For the material that follows, list every line containing the word "Indoleglycerol".
------------------------------------------------------------
[Tryptophan biosynthesis, chorismate => tryptophan (module M00023, complete in this genome)]
Step 1: Chorismate <=> Anthranilate. Chorismate + Ammonia <=> Anthranilate + Pyruvate + H2O (R00985, EC 4.1.3.27). Catalysed by anthranilate synthase component I: 104708542, 104768768, 104781476; anthranilate synthase component II: 104756988. Alternatively: Chorismate + L-Glutamine <=> Anthranilate + Pyruvate + L-Glutamate (R00986, EC 4.1.3.27). Catalysed by anthranilate synthase component I: 104708542, 104768768, 104781476; anthranilate synthase component II: 104756988.
Step 2: Anthranilate <=> N-(5-Phospho-D-ribosyl)anthranilate. N-(5-Phospho-D-ribosyl)anthranilate + Diphosphate <=> Anthranilate + 5-Phospho-alpha-D-ribose 1-diphosphate (R01073, EC 2.4.2.18). Catalysed by anthranilate phosphoribosyltransferase: 104706102, 104707101, 104735853, 104770125.
Step 3: N-(5-Phospho-D-ribosyl)anthranilate <=> 1-(2-Carboxyphenylamino)-1-deoxy-D-ribulose 5-phosphate (R03509, EC 5.3.1.24). Catalysed by phosphoribosylanthranilate isomerase: 104708553, 104734564, 104768755.
Step 4: 1-(2-Carboxyphenylamino)-1-deoxy-D-ribulose 5-phosphate <=> Indoleglycerol phosphate. 1-(2-Carboxyphenylamino)-1-deoxy-D-ribulose 5-phosphate <=> Indoleglycerol phosphate + CO2 + H2O (R03508, EC 4.1.1.48). Catalysed by indole-3-glycerol phosphate synthase: 104725307, 104747123, 104760805, 104766485, 104770872, 104790438.
Step 5: Indoleglycerol phosphate <=> L-Tryptophan. L-Serine + Indoleglycerol phosphate <=> L-Tryptophan + D-Glyceraldehyde 3-phosphate + H2O (R02722, EC 4.2.1.20). Catalysed by tryptophan synthase alpha chain: 104707832, 104712067, 104714301, 104737503, 104784066, 104791734; tryptophan synthase beta chain: 104717526, 104722221, 104726004, 104730680, 104731089, 104739802, 104755411, 104761498, 104778679; tryptophan synthase beta chain: 104719520, 104724212, 104732991.

[Glyoxylate cycle (module M00012, complete in this genome)]
Step 1: Acetyl-CoA + Oxaloacetate <=> Citrate. Citrate + CoA <=> Acetyl-CoA + H2O + Oxaloacetate (R00351, EC 2.3.3.1). Catalysed by citrate synthase: 104699903, 104712559, 104712560, 104749330, 104781787, 104781788, 104782790, 104782977, 104784901, 104785087, 104788278, 104789472, 104792160, 104793206, 104793375, 104793421.
Step 2: Citrate <=> cis-Aconitate. Citrate <=> cis-Aconitate + H2O (R01325, EC 4.2.1.3). Catalysed by aconitate hydratase: 104699062, 104716541, 104717535, 104721191, 104722232, 104723996, 104726026, 104729608, 104730693, 104732535, 104747200, 104761514, 104766560.
Step 3: cis-Aconitate <=> Isocitrate. Isocitrate <=> cis-Aconitate + H2O (R01900, EC 4.2.1.3). Catalysed by aconitate hydratase: 104699062, 104716541, 104717535, 104721191, 104722232, 104723996, 104726026, 104729608, 104730693, 104732535, 104747200, 104761514, 104766560.
Step 4: Isocitrate <=> Glyoxylate. Isocitrate <=> Succinate + Glyoxylate (R00479, EC 4.1.3.1). Catalysed by isocitrate/methylisocitrate lyase: 104746606, 104766074, 104786775.
Step 5: Acetyl-CoA + Glyoxylate <=> (S)-Malate. (S)-Malate + CoA <=> Acetyl-CoA + H2O + Glyoxylate (R00472, EC 2.3.3.9). Catalysed by malate synthase: 104708740, 104734409, 104768574.
Step 6: (S)-Malate <=> Oxaloacetate. (S)-Malate + NAD+ <=> Oxaloacetate + NADH + H+ (R00342, EC 1.1.1.37). Catalysed by malate dehydrogenase: 104725128, 104726217, 104733545, 104738960, 104754575, 104760619, 104761735, 104762202, 104772755; malate dehydrogenase: 104702815, 104708150, 104711216, 104713721, 104734963, 104742843, 104751916, 104758669, 104769156, 104778260, 104780551, 104790958.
------------------------------------------------------------
**ANSWER SPACE:**
Step 4: 1-(2-Carboxyphenylamino)-1-deoxy-D-ribulose 5-phosphate <=> Indoleglycerol phosphate. 1-(2-Carboxyphenylamino)-1-deoxy-D-ribulose 5-phosphate <=> Indoleglycerol phosphate + CO2 + H2O (R03508, EC 4.1.1.48). Catalysed by indole-3-glycerol phosphate synthase: 104725307, 104747123, 104760805, 104766485, 104770872, 104790438.
Step 5: Indoleglycerol phosphate <=> L-Tryptophan. L-Serine + Indoleglycerol phosphate <=> L-Tryptophan + D-Glyceraldehyde 3-phosphate + H2O (R02722, EC 4.2.1.20). Catalysed by tryptophan synthase alpha chain: 104707832, 104712067, 104714301, 104737503, 104784066, 104791734; tryptophan synthase beta chain: 104717526, 104722221, 104726004, 104730680, 104731089, 104739802, 104755411, 104761498, 104778679; tryptophan synthase beta chain: 104719520, 104724212, 104732991.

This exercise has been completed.